2. La scelta del taglio
"Se il macellaio non usa tagli di anteriore abbandonatelo. Infatti, le fettine di coscia vanno benissimo, ma è importante scegliere non solo i tagli più pregiati come il filetto. I tagli buoni non sono solo quelli costosi. E il macellaio deve saper educare e informare il cliente. Sono ottime le polpette, l’hamburger, i tagli da bollito misto che sono 7 – cappel del prete di manzo, guanciale, lingua, doppione, coda, cotechino, testina e gallina – ma potete usarne anche di meno. Tagli che io non chiamo poveri perché costano meno: sono perfetti per l'uso che se ne fa. Per esempio per preparare una grigliata, oltre alla costata con o senza il filetto, potete acquistare anche tagli meno conosciuti, come il roastbeef alto", spiega Gian Pietro.

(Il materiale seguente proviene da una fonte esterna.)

Pentose phosphate pathway in Lactiplantibacillus plantarum
Subsystem of Lactobacillus plantarum strain XJ25 (Tjmoutinho/Lactobacillus), a genome-scale metabolic model of Lactiplantibacillus plantarum. It holds 16 reactions and 23 genes.
The model file names no subsystems; reactions are grouped by the subsystem or pathway that their identifiers have in BiGG, VMH, KEGG or MetaCyc.

1. beta-D-Glucose:NAD+ 1-oxoreductase (rxn01108_c), EC 1.1.1.118, 1.1.1.47
   NAD + beta-D-Glucose ⇌ NADH + H+ + Gluconolactone  (cytosol)
   Genes: 1590_._290_._peg_._1843 or 1590_._290_._peg_._1843

2. beta-D-Glucose:NADP+ 1-oxoreductase (rxn01109_c), EC 1.1.1.119, 1.1.1.47
   NADP + beta-D-Glucose ⇌ NADPH + H+ + Gluconolactone  (cytosol)
   Genes: 1590_._290_._peg_._1843 or 1590_._290_._peg_._1843

3. ATP:D-ribose 5-phosphotransferase (rxn00772_c), EC 2.7.1.15
   ATP + D-Ribose ⇌ ADP + H+ + ribose-5-phosphate  (cytosol)
   Genes: 1590_._290_._peg_._2557 or 1590_._290_._peg_._35

4. ATP:D-ribose-5-phosphate diphosphotransferase (rxn00770_c), EC 2.7.6.1
   ATP + ribose-5-phosphate ⇌ AMP + H+ + PRPP  (cytosol)
   Genes: 1590_._290_._peg_._2282 or 1590_._290_._peg_._473

5. Sedoheptulose-7-phosphate:D-glyceraldehyde-3-phosphate glycolaldehyde transferase (rxn01200_c), EC 2.2.1.1
   Glyceraldehyde3-phosphate + Sedoheptulose7-phosphate ⇌ ribose-5-phosphate + D-Xylulose5-phosphate  (cytosol)
   Genes: 1590_._290_._peg_._1480 or 1590_._290_._peg_._2073 or 1590_._290_._peg_._2626

6. D-Ribose 1,5-phosphomutase (rxn00778_c), EC 5.4.2.2, 5.4.2.7
   Ribose 1-phosphate ⇌ ribose-5-phosphate  (cytosol)
   Genes: 1590_._290_._peg_._114 or 1590_._290_._peg_._86

7. D-Ribulose-5-phosphate 3-epimerase (rxn01116_c), EC 5.1.3.1
   D-Ribulose5-phosphate ⇌ D-Xylulose5-phosphate  (cytosol)
   Genes: (1590_._290_._peg_._1134 or 1590_._290_._peg_._2624) or 1590_._290_._peg_._3036

8. D-Xylulose 5-phosphate D-glyceraldehyde-3-phosphate-lyase (adding phosphate; acetyl-phosphate-forming) (rxn01187_c), EC 4.1.2.22, 4.1.2.9
   Phosphate + D-Xylulose5-phosphate → H2O + Glyceraldehyde3-phosphate + Acetylphosphate  (cytosol)
   Genes: 1590_._290_._peg_._2613 or 1590_._290_._peg_._2837

9. 2-dehydro-3-deoxy-D-gluconate-6-phosphate D-glyceraldehyde-3-phosphate-lyase (rxn03884_c), EC 4.1.2.-, 4.1.2.14
   2-Keto-3-deoxy-6-phosphogluconate ⇌ Pyruvate + Glyceraldehyde3-phosphate  (cytosol)
   Genes: 1590_._290_._peg_._916 and 1590_._290_._peg_._916

10. sedoheptulose-7-phosphate:D-glyceraldehyde-3-phosphate glyceronetransferase (rxn01333_c), EC 2.2.1.2
   Glyceraldehyde3-phosphate + Sedoheptulose7-phosphate ⇌ D-fructose-6-phosphate + D-Erythrose4-phosphate  (cytosol)
   Genes: 1590_._290_._peg_._2625

11. ATP:2-dehydro-3-deoxy-D-gluconate 6-phosphotransferase (rxn01123_c), EC 2.7.1.178, 2.7.1.45
   ATP + 2-keto-3-deoxygluconate ⇌ ADP + H+ + 2-Keto-3-deoxy-6-phosphogluconate  (cytosol)
   Genes: 1590_._290_._peg_._154

12. Deoxyribokinase (rxn01987_c), EC 2.7.1.15
   ADP + H+ + deoxyribose-5-phosphate ⇌ ATP + Thyminose  (cytosol)
   Genes: 1590_._290_._peg_._2557 or 1590_._290_._peg_._35

13. ATP:D-Gluconate 6-phosphotransferase (rxn01275_c), EC 2.7.1.12
   ATP + GLCN ⇌ ADP + H+ + 6-Phospho-D-gluconate  (cytosol)
   Genes: 1590_._290_._peg_._2989 or 1590_._290_._peg_._2989

14. 6-Phospho-D-gluconate:NADP+ 2-oxidoreductase (decarboxylating) (rxn01115_c), EC 1.1.1.351, 1.1.1.44
   NADP + 6-Phospho-D-gluconate → NADPH + CO2 + D-Ribulose5-phosphate  (cytosol)
   Genes: 1590_._290_._peg_._1063 or 1590_._290_._peg_._2988

15. beta-D-Glucose-6-phosphate:NADP+ 1-oxoreductase (rxn01975_c), EC 1.1.1.49
   NADP + beta-D-Glucose 6-phosphate ⇌ NADPH + H+ + 6-phospho-D-glucono-1-5-lactone  (cytosol)
   Genes: 1590_._290_._peg_._2855

16. 6-Phospho-D-glucono-1,5-lactone lactonohydrolase (rxn01476_c), EC 3.1.1.31
   H2O + 6-phospho-D-glucono-1-5-lactone → H+ + 6-Phospho-D-gluconate  (cytosol)
   Genes: 1590_._290_._peg_._2330

Genes: 1590_._290_._peg_._1843, 1590_._290_._peg_._916, 1590_._290_._peg_._2557, 1590_._290_._peg_._35, 1590_._290_._peg_._154, 1590_._290_._peg_._1134, 1590_._290_._peg_._2624, 1590_._290_._peg_._3036, 1590_._290_._peg_._2330, 1590_._290_._peg_._2625, 1590_._290_._peg_._2282, 1590_._290_._peg_._473, 1590_._290_._peg_._1063, 1590_._290_._peg_._2988, 1590_._290_._peg_._2613, 1590_._290_._peg_._2837, 1590_._290_._peg_._1480, 1590_._290_._peg_._2073, 1590_._290_._peg_._2626, 1590_._290_._peg_._2989, 1590_._290_._peg_._2855, 1590_._290_._peg_._114, 1590_._290_._peg_._86
Organism: Saccharomyces cerevisiae
Category: Metabolic

## Description
The biosynthesis of cardiolipin (CL) begins in the endoplasmic reticulum. Glycerone phosphate interacts with an NADPH resulting in the release of NADP and glycerol 3-phosphate. Glycerol 3-phosphate reacts with glycerol-3-phosphate O-acyltransferase resulting in the release of 1-acyl-sn-glycerol 3-phosphate (lysophosphatidic acid or LysoPA). The resulting compound reacts with an acyl-CoA via lysophosphatidate acyltransferase, resulting in the release of a phosphatidic acid (PA or 1,2-diacyl-sn-glycerol 3-phosphate). Phosphatidic acid is transported to the mitochondrial outer membrane. Once in, it gets transported into the mitochondrial inner membrane. The phosphatidic acid reacts with cytidine triphosphate through a phosphatidate cytidyltransferase resulting in the release of a CDP-diacylglycerol (CDP-DG). The resulting compound reacts with a glycerol 3-phosphate through a CDP-diacylglycerol-glycerol-3-phosphate 3-phosphatidyltransferase resulting in the release of cytidine monophosphate and phosphatidylglycerophosphate (PGP). PGP reacts with phosphatidylglycerophosphatase GEP4 resulting in the release of phosphatidylglycerol (PG). PG reacts with a CDP-DG through a cardiolipin synthase resulting in the release of CL and cytidine monophosphate. Cardiolipin remodelling begins with the removal of an acyl chain to form 1-monolysocardiolipin (1-MLCL) via the lipase Cld1p. This is followed by the enzyme Taz1p transferring an acyl chain from a phospholipid (e.g. phosphatidylcholine) to reform cardiolipin.

## Reactions and transport
1. Hydrogen Ion + Glycerone phosphate + NADPH => NADP + Glycerol 3-phosphate
2. (2E)-Hexadecenoyl-CoA + Glycerol 3-phosphate => Coenzyme A + 1-palmitoylglycerol 3-phosphate; catalysed by Glycerol-3-phosphate O-acyltransferase (GPT2, SCT1)
3. Palmityl-CoA + 1-palmitoylglycerol 3-phosphate => Coenzyme A + PA(15:0/15:0); catalysed by oleoyl-CoA: lysophosphatidate acyltransferase (LOA1, ALE1, TGL4, SLC1, TGL5)
4. Transport: PA(15:0/15:0) [Mitochondrial Outer Membrane] => PA(15:0/15:0) [Inner Membrane]; transporter: Ups1/Mdm35p heterodimer (UPS1, MDM35)
5. Transport: PA(15:0/15:0) [Endoplasmic Reticulum] => PA(15:0/15:0) [Mitochondrial Outer Membrane]; transporter: ERMES COMPLEX (MMM1, MDM12, MDM10, MDM34)
6. Cytidine triphosphate + Hydrogen Ion + PA(15:0/15:0) => CDP-DG(15:0/15:0) + Pyrophosphate; catalysed by Phosphatidate cytidylyltransferase (CDS1, TAM41); EC 2.7.7.41
7. CDP-DG(15:0/15:0) + Glycerol 3-phosphate => Cytidine monophosphate + PGP(15:0/15:0) + Hydrogen Ion; catalysed by CDP-diacylglycerol--glycerol-3-phosphate 3-phosphatidyltransferase (PGS1); EC 2.7.8.5
8. Water + PGP(15:0/15:0) => PG(15:0/15:0) + Phosphate; catalysed by Phosphatidylglycerophosphatase GEP4, mitochondrial (GEP4); EC 3.1.3.27
9. CDP-DG(16:0/18:1(9Z)) + PG(15:0/15:0) => Cytidine monophosphate + Hydrogen Ion + CL(15:0/15:0/16:0/18:1(9Z)); catalysed by Cardiolipin synthase (CMP-forming) (CRD1); EC 2.7.8.41
10. CL(15:0/15:0/16:0/18:1(9Z)) => CL(15:0/15:0/16:0/18:1(9Z)) (the change is not specified)
11. CL(15:0/15:0/16:0/18:1(9Z)) => 1-MLCL(0:0/15:0/15:0/16:0); catalysed by lipase Cldp1 (CENPK1137D_3078)
12. 1-MLCL(0:0/15:0/15:0/16:0) => 2-MLCL(15:0/15:0/16:0/0:0)
13. 2-MLCL(15:0/15:0/16:0/0:0) => 2-MLCL(15:0/15:0/16:0/0:0) (the change is not specified)
14. 2-MLCL(15:0/15:0/16:0/0:0) => CL(15:0/15:0/16:0/18:1(9Z)); catalysed by transacylase Taz1p (CENPK1137D_1833)

## Proteins
Glycerol-3-phosphate O-acyltransferase 2 (GPT2, P36148); Glycerol-3-phosphate O-acyltransferase 1 (SCT1, P32784); acyl-CoA:lyso-phospholipid acyltransferase (ALE1, Q08548); Probable 1-acyl-sn-glycerol-3-phosphate acyltransferase (SLC1, P33333); Lipase 4 (TGL4, P36165); Lysophosphatidic acid:oleoyl-CoA acyltransferase 1 (LOA1, Q06508); Lipase 5 (TGL5, Q12043); CDP-diacylglycerol--glycerol-3-phosphate 3-phosphatidyltransferase (PGS1, P25578); Phosphatidate cytidylyltransferase, mitochondrial (TAM41, P53230); Phosphatidylglycerophosphatase GEP4, mitochondrial (GEP4, P38812); Protein UPS1, mitochondrial (UPS1, Q05776); Mitochondrial distribution and morphology protein 34 (MDM34, P53083); Phosphatidate cytidylyltransferase (CDS1, P38221); Mitochondrial distribution and morphology protein 35 (MDM35, O60200); Maintenance of mitochondrial morphology protein 1 (MMM1, P41800); Mitochondrial distribution and morphology protein 10 (MDM10, P18409); Mitochondrial distribution and morphology protein 12 (MDM12, Q92328); Cardiolipin synthase (CMP-forming) (CRD1, Q07560); lipase Cldp1 (CENPK1137D_3078, N1P9W4); transacylase Taz1p (CENPK1137D_1833, N1NWI7)

## Metabolites
(2E)-Hexadecenoyl-CoA; 1-MLCL(0:0/15:0/15:0/16:0); 1-palmitoylglycerol 3-phosphate; 2-MLCL(15:0/15:0/16:0/0:0); CDP-DG(15:0/15:0); CDP-DG(16:0/18:1(9Z)); CL(15:0/15:0/16:0/18:1(9Z)); Coenzyme A; Cytidine monophosphate; Cytidine triphosphate; Glycerol 3-phosphate; Glycerone phosphate; Hydrogen Ion; NADP; NADPH; PA(15:0/15:0); PG(15:0/15:0); PGP(15:0/15:0); Palmityl-CoA; Phosphate; Pyrophosphate; Water

Pathway: Cardiolipin Biosynthesis CL(15:0/15:0/16:0/18:1(9Z)) (SMP0010548, PW011406)
Organism: Bacteroides fragilis 638R
Category: Metabolite Pathway / Metabolic
Propagated by homology from SMP0002040

## Summary
Uracil is a pyrimidine nucleobase found in RNA, and can be used as a source of nitrogen for E. coli. There are at least three pathways through which uracil is degraded. This one begins with uracil, which originates from purine degradation. The putative monooxygenase enzyme rutA catalyzes the breakdown of uracil into peroxyaminoacrylate, using FMNH2 as a cofactor. Peroxyaminoacrylate is then broken down into both carbamic acid and 3-aminoacrylate following the addition of a water molecule by the putative isochorismatase family protein rutB. Carbamic acid can then spontaneously, with the addition of a hydrogen ion, split into an ammonium ion and a molecule of carbon dioxide. 3-aminoacrylate, on the other hand, is catalyzed by the UPF0076 protein rutC to form 2-aminoacrylic acid. This compound enters into a reaction catalyzed by protein rutD, which adds a water molecule and hydrogen ion and forms malonic semialdehyde with ammonium being a byproduct. Finally, the putative NADH dehydrogenase/NAD(P)H nitroreductase rutE complex converts malonic semialdehyde into hydroxypropionic acid, which is then used to form other necessary chemicals. The ammonium ions produced will be the important source of nitrogen for the bacteria.

Pathway: Uracil Degradation III (SMP0469154)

3. La carne deve profumare
"Il profumo della materia prima, così come quello del brodo, è fondamentale, indica qualità. Consiglio sempre di assaggiare la carne senza condimenti e avvicinarla al naso. Deve avere un profumo dolce. E non deve perdere acqua".

4. Occhio al colore
"Il bravo macellaio sa come mantenere la carne nel banco frigo. Guardate il colore della carne dietro la vetrina. Vi rendete conto subito se costicine di maiale, braciole, salsiccia, luganega, spiedini, ma anche i tagli teneri, come tagliata e filetto, hanno un bell'aspetto. La parte grassa inoltre non deve mai mancare". 

5. Cottura
Un modo veloce, ma anche sfizioso per cucinare la carne? Giorgo Damini suggerisce: "Il barbecue, ma consiglio di non effettuare tutta la cottura sulla griglia. Per esempio, io cuocio l’hamburger prima in forno e poi lo finisco sulla brace, dove prende solo il profumo, senza avere il retrogusto bruciato che non è sano".

6. Presentazione 
Un maniera diversa dal solito di accompagnare la carne è quella di accostarla a gelatine o salse che arricchiscono il gusto. "Mango, ananas e lampone sono un'ottima combinazione. Prendo ad esempio la mostarda mantovana o cremonese che si fa scaldando zucchero e frutto ben maturo".